## DESCRIPTION OF THE TASK
What number of lines in the records below hold the word "deoxy"? Give that number alone.

## LISTED RECORDS
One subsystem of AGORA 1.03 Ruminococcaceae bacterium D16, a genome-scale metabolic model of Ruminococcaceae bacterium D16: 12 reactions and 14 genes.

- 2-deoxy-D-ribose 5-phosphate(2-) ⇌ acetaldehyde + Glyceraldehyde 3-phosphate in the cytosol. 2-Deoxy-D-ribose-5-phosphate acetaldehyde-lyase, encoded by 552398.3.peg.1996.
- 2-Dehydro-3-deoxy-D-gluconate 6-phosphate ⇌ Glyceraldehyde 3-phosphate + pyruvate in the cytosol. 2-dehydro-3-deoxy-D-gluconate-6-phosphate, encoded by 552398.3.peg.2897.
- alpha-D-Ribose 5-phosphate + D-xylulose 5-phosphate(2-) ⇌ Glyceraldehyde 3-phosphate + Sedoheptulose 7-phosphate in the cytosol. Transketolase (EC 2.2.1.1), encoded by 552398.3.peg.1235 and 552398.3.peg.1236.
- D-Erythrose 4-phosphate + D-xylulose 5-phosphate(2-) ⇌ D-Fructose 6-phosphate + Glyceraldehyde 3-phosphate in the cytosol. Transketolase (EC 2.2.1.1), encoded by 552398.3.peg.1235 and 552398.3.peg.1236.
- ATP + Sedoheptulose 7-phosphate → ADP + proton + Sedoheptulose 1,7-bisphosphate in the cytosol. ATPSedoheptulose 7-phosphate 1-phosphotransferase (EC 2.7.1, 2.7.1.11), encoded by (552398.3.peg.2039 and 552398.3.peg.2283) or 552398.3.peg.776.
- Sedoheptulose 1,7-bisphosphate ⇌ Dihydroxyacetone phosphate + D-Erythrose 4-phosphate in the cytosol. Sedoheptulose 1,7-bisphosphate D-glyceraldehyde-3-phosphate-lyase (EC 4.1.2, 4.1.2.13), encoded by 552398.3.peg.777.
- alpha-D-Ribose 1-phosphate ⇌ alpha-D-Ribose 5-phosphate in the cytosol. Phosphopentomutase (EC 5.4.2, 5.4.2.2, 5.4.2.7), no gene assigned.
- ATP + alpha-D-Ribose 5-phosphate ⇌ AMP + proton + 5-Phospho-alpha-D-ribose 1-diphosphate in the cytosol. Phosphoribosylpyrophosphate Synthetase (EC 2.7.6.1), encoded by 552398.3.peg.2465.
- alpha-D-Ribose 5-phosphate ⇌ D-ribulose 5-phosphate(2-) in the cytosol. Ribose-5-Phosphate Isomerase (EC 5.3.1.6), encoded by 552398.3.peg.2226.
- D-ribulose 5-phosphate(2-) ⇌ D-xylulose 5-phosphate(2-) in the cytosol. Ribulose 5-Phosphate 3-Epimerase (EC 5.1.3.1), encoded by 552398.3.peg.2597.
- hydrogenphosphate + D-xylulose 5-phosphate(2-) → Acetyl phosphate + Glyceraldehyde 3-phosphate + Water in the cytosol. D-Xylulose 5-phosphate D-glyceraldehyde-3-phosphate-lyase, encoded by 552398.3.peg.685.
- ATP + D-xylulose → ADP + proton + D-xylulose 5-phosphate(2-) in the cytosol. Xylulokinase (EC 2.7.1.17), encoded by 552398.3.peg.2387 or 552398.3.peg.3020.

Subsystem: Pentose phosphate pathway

## COMPLETED TASK
2